In my latest book, Reforging Excalibur, I argue that the threat of state disintegration and spreading Fourth Generation war is so great that only an alliance of all states can ensure the state system will survive the 21st century. Further, I suggest that an alliance of all states must begin with a new Triple Alliance of the three Great Powers, the U.S., Russia, and China. Only then can all other states be led to combine their efforts, because only then will other states not be pushed or pulled into one or another blocks built around contending Great powers. I am saying that Great Power competition is obsolete, a mutual error on the grand strategic level that will lead to the destruction of all three of the current Great Powers.
The Blob, the Washington foreign policy establishment, will dismiss such a notion as piffle. How could all three Great Powers possibly make such an error? My reply is that three of the five Great Powers in the pre-1914 world made just such an error, and in the process all three were destroyed.
In the world of 1890 to 1914, all Great Powers were European countries, and by general consensus there were just five: Germany, France, Russia, Austria-Hungary, and Great Britain. Three, Germany, Russia, and Austria-Hungary, were conservative, Christian monarchies. France was a republic and the leader of Europe’s left. Britain was a monarchy but all real power was in the hands of Parliament, not the monarch.

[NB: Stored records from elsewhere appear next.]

One subsystem of Lactobacillus casei Lpc-37 (Tjmoutinho/Lactobacillus), a genome-scale metabolic model of Lacticaseibacillus casei: 7 reactions and 9 genes.
The model file names no subsystems; reactions are grouped by the subsystem or pathway that their identifiers have in BiGG, VMH, KEGG or MetaCyc.

- NADP + Shikimate <-> NADPH + H+ + 3-Dehydroshikimate in the cytosol. Shikimate:NADP+ 3-oxidoreductase (EC 1.1.1.25, 1.1.1.282), encoded by 1051656_._3_._peg_._188 or 1051656_._3_._peg_._190.
- Oxaloacetate + Pretyrosine <-> L-Aspartate + Prephenate in the cytosol. L-arogenate:2-oxoglutarate aminotransferase (EC 2.6.1.57, 2.6.1.78), encoded by 1051656_._3_._peg_._1216 or 1051656_._3_._peg_._362.
- Anthranilate + PRPP -> PPi + H+ + N-5-phosphoribosyl-anthranilate in the cytosol. N-(5-Phospho-D-ribosyl)anthranilate:pyrophosphate phosphoribosyl-transferase (EC 2.4.2.18), encoded by 1051656_._3_._peg_._1498.
- N-5-phosphoribosyl-anthranilate <-> 1-(2-carboxyphenylamino)-1-deoxyribulose 5-phosphate in the cytosol. N-(5-Phospho-beta-D-ribosyl)anthranilate ketol-isomerase (EC 5.3.1.24), encoded by 1051656_._3_._peg_._1496.
- H+ + 1-(2-carboxyphenylamino)-1-deoxyribulose 5-phosphate -> H2O + CO2 + Indoleglycerol phosphate in the cytosol. 1-(2-Carboxyphenylamino)-1-deoxy-D-ribulose-5-phosphate carboxy-lyase(cyclizing) (EC 4.1.1.48), encoded by 1051656_._3_._peg_._1497.
- Indoleglycerol phosphate <-> Glyceraldehyde3-phosphate + indol in the cytosol. (1S,2R)-1-C-(indol-3-yl)glycerol 3-phosphate D-glyceraldehyde-3-phosphate-lyase (EC 4.1.2.8, 4.2.1.20), encoded by 1051656_._3_._peg_._1494 and 1051656_._3_._peg_._1495.
- L-Serine + indol -> H2O + L-Tryptophan in the cytosol. L-serine hydro-lyase (adding indole; L-tryptophan-forming) (EC 4.2.1.122, 4.2.1.20), encoded by 1051656_._3_._peg_._1494 and 1051656_._3_._peg_._1495.

Genes: 1051656_._3_._peg_._1494, 1051656_._3_._peg_._1495, 1051656_._3_._peg_._188, 1051656_._3_._peg_._190, 1051656_._3_._peg_._1216, 1051656_._3_._peg_._362, 1051656_._3_._peg_._1496, 1051656_._3_._peg_._1498, 1051656_._3_._peg_._1497

Subsystem: Phenylalanine, tyrosine and tryptophan biosynthesis
Cardiolipin Biosynthesis CL(a-15:0/16:0/a-17:0/i-24:0) (SMP0685530)

Organism: Rattus norvegicus
Category: Metabolite Pathway / Metabolic
Propagated by homology from SMP0235025

Description:
Cardiolipin (CL) is an important component of the inner mitochondrial membrane where it constitutes about 20% of the total lipid composition. It is essential for the optimal function of numerous enzymes that are involved in mitochondrial energy metabolism (Wikipedia). Cardiolipin biosynthesis occurs mainly in the mitochondria, but there also exists an alternative synthesis route for CDP-diacylglycerol that takes place in the endoplasmic reticulum. This second route may supplement this pathway. All membrane-localized enzymes are coloured dark green in the image. First, dihydroxyacetone phosphate (or glycerone phosphate) from glycolysis is used by the cytosolic enzyme glycerol-3-phosphate dehydrogenase [NAD(+)] to synthesize sn-glycerol 3-phosphate. Second, the mitochondrial outer membrane enzyme glycerol-3-phosphate acyltransferase esterifies an acyl-group to the sn-1 position of sn-glycerol 3-phosphate to form 1-acyl-sn-glycerol 3-phosphate (lysophosphatidic acid or LPA). Third, the enzyme 1-acyl-sn-glycerol-3-phosphate acyltransferase converts LPA into phosphatidic acid (PA or 1,2-diacyl-sn-glycerol 3-phosphate) by esterifying an acyl-group to the sn-2 position of the glycerol backbone. PA is then transferred to the inner mitochondrial membrane to continue cardiolipin synthesis. Fourth, magnesium-dependent phosphatidate cytidylyltransferase catalyzes the conversion of PA into CDP-diacylglycerol. Fifth, CDP-diacylglycerol--glycerol-3-phosphate 3-phosphatidyltransferase synthesizes phosphatidylglycerophosphate (PGP). Sixth, phosphatidylglycerophosphatase and protein-tyrosine phosphatase dephosphorylates PGP to form phosphatidylglycerol (PG). Last, cardiolipin synthase catalyzes the synthesis of cardiolipin by transferring a phosphatidyl group from a second CDP-diacylglycerol to PG. It requires a divalent metal cation cofactor.

References:
PMID 15057822, PMID 22673903, PMID 15489334, PMID 15632090
Folate biosynthesis in Corynebacterium pseudotuberculosis (strain I19)
Subsystem of Path2Models BMID000000142662, a genome-scale metabolic model of Corynebacterium pseudotuberculosis (strain I19). It holds 19 reactions and 9 genes.
The model assigns no subsystems; reactions are grouped by the KEGG pathway of their KEGG reaction. Arrows are two-way because the pipeline did not curate directions.

1. dihydrofolate:NAD+ oxidoreductase, EC 1.5.1.3
   H(+) + NADH(2-) + folate <=> dihydrofolate(2-) + NAD(+)  (intracellular)
   Genes: CpI19_0630
   KEGG R02235

2. 5,6,7,8-tetrahydrofolate:NAD+ oxidoreductase, EC 1.5.1.3
   H(+) + NADH(2-) + dihydrofolate(2-) <=> (6S)-5,6,7,8-tetrahydrofolate + NAD(+)  (intracellular)
   Genes: CpI19_0630
   KEGG R00936

3. 5,6,7,8-tetrahydrofolate:NAD+ oxidoreductase, EC 1.5.1.3
   2 H(+) + 2 NADH(2-) + folate <=> (6S)-5,6,7,8-tetrahydrofolate + 2 NAD(+)  (intracellular)
   Genes: CpI19_0630
   KEGG R00937

4. 5,6,7,8-tetrahydrofolate:NADP+ oxidoreductase, EC 1.5.1.3
   H(+) + dihydrofolate(2-) + NADPH <=> NADP(+) + (6S)-5,6,7,8-tetrahydrofolate  (intracellular)
   Genes: CpI19_0630
   KEGG R00939

5. dihydrofolate:NADP+ oxidoreductase, EC 1.5.1.3
   H(+) + NADPH + folate <=> dihydrofolate(2-) + NADP(+)  (intracellular)
   Genes: CpI19_0630
   KEGG R02236

6. 7,8-dihydropteroate:L-glutamate ligase (ADP-forming), EC 6.3.2.12, 6.3.2.17
   H(+) + dihydrofolate(2-) + ADP + phosphate <=> ATP + L-glutamate + 7,8-dihydropteroate  (intracellular)
   Genes: CpI19_1599
   KEGG R02237

7. 2-amino-4-hydroxy-6-hydroxymethyl-7,8-dihydropteridine-diphosphate:4-aminobenzoate 2-amino-4-hydroxydihydropteridine-6-methenyltransferase, EC 2.5.1.15
   2-Amino-4-hydroxy-6-hydroxymethyl-7,8-dihydropteridine diphosphate + 4-aminobenzoate <=> diphosphate(3-) + 7,8-dihydropteroate  (intracellular)
   Genes: CpI19_0781 or CpI19_1800
   KEGG R03067

8. 2-amino-4-hydroxy-6-hydroxymethyl-7,8-dihydropteridine:4-aminobenzoate 2-amino-4-hydroxydihydropteridine-6-methenyltransferase, EC 2.5.1.15
   H2O + 7,8-dihydropteroate <=> 4-aminobenzoate + 2-amino-6-(hydroxymethyl)-7,8-dihydropteridin-4-ol  (intracellular)
   Genes: CpI19_0781 or CpI19_1800
   KEGG R03066

9. ATP:2-amino-4-hydroxy-6-hydroxymethyl-7,8-dihydropteridine 6'-pyrophosphotransferase, EC 2.7.6.3
   H(+) + 2-Amino-4-hydroxy-6-hydroxymethyl-7,8-dihydropteridine diphosphate + AMP <=> ATP + 2-amino-6-(hydroxymethyl)-7,8-dihydropteridin-4-ol  (intracellular)
   Genes: CpI19_1798
   KEGG R03503

10. 2-amino-4-hydroxy-6-(D-erythro-1,2,3-trihydroxypropyl)-7,8-dihydropteridine glycolaldehyde-lyase, EC 4.1.2.25
   7,8-dihydroneopterin <=> glycolaldehyde + 2-amino-6-(hydroxymethyl)-7,8-dihydropteridin-4-ol  (intracellular)
   Genes: CpI19_1799
   KEGG R03504

11. 4-amino-4-deoxychorismate pyruvate-lyase, EC 4.1.3.38
   H(+) + pyruvate + 4-aminobenzoate <=> 4-amino-4-deoxychorismate(1-)  (intracellular)
   Genes: CpI19_1727
   KEGG R05553

12. chorismate:L-glutamine aminotransferase, EC 2.6.1.85
   chorismate(2-) + L-glutamine zwitterion <=> 4-amino-4-deoxychorismate(1-) + L-glutamate  (intracellular)
   Genes: CpI19_1605
   KEGG R01716

13. Tetrahydrofolyl-[Glu](n):L-glutamate gamma-ligase (ADP-forming), EC 6.3.2.17
   Tetrahydrofolyl-[Glu](n) + ATP + L-glutamate <=> Tetrahydrofolyl-[Glu](n) + ADP + phosphate  (intracellular)
   Genes: CpI19_1599
   KEGG R04241

14. Tetrahydrofolate:L-glutamate gamma-ligase (ADP-forming), EC 6.3.2.17
   ATP + (6S)-5,6,7,8-tetrahydrofolate + L-glutamate <=> a tetrahydrofolate-glutamate + ADP + phosphate  (intracellular)
   Genes: CpI19_1599
   KEGG R00942

15. 5,6,7,8-tetrahydrofolate:NADP+ oxidoreductase, EC 1.5.1.3
   2 H(+) + 2 NADPH + folate <=> 2 NADP(+) + (6S)-5,6,7,8-tetrahydrofolate  (intracellular)
   Genes: CpI19_0630
   KEGG R00940

16. 2-Amino-4-hydroxy-6-(erythro-1,2,3-trihydroxypropyl) dihydropteridine triphosphate hydrolase, EC 3.5.4.16
   H(+) + H2O + 7,8-dihydroneopterin 3'-triphosphate(4-) <=> 2,5-Diamino-6-(5'-triphosphoryl-3',4'-trihydroxy-2'-oxopentyl)- amino-4-oxopyrimidine  (intracellular)
   Genes: CpI19_1801
   KEGG R04639

17. 2,5-Diaminopyrimidine nucleoside triphosphate mutase, EC 3.5.4.16
   H(+) + triaminopyrimidine triphosphate <=> 2,5-Diamino-6-(5'-triphosphoryl-3',4'-trihydroxy-2'-oxopentyl)- amino-4-oxopyrimidine  (intracellular)
   Genes: CpI19_1801
   KEGG R05048

18. GTP 8,9-hydrolase, EC 3.5.4.16
   H(+) + H2O + GTP <=> Formamidopyrimidine nucleoside triphosphate  (intracellular)
   Genes: CpI19_1801
   KEGG R00428

19. formamidopyrimidine nucleoside triphosphate amidohydrolase, EC 3.5.4.16
   H2O + Formamidopyrimidine nucleoside triphosphate <=> 2 H(+) + formate + triaminopyrimidine triphosphate  (intracellular)
   Genes: CpI19_1801
   KEGG R05046

Genes: CpI19_0630, CpI19_1605, CpI19_1727, CpI19_1599, CpI19_0781, CpI19_1800, CpI19_1798, CpI19_1799, CpI19_1801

All five Great Powers shared a grand strategic orientation in which the threats they perceived came almost entirely from other Great Powers. In 1890, Germany, Russia, and Austria-Hungary were loosely allied despite Austro-Russian rivalry; Bismarck’s Reinsurance Treaty allowed Germany to ally with Russia without openly betraying Austria. Britain saw her threats as coming either from France or Russia; she was friendly with though not allied to Germany or Austria. By 1914, these alignments had shifted. Britain, France, and Russia were allied against Germany and Austria-Hungary.
Unfortunately, this whole grand strategic orientation was an error, especially on the part of the three conservative monarchies. The real threat they faced was democracy coupled with secularism and, often, socialism. This new and growing threat meant more than the loss or gain of a province here or there or perhaps some colonies, with a resulting effect or prestige. Democracy, secularism and socialism promised to wipe Christian, conservative monarchy from the board and all three ruling houses, Hohenzollerns, Hapsburgs, and Romanoffs, from future history. As we now know but they could not foresee, that is what happened, with the result a grand strategic shift of the whole political spectrum sharply to the left.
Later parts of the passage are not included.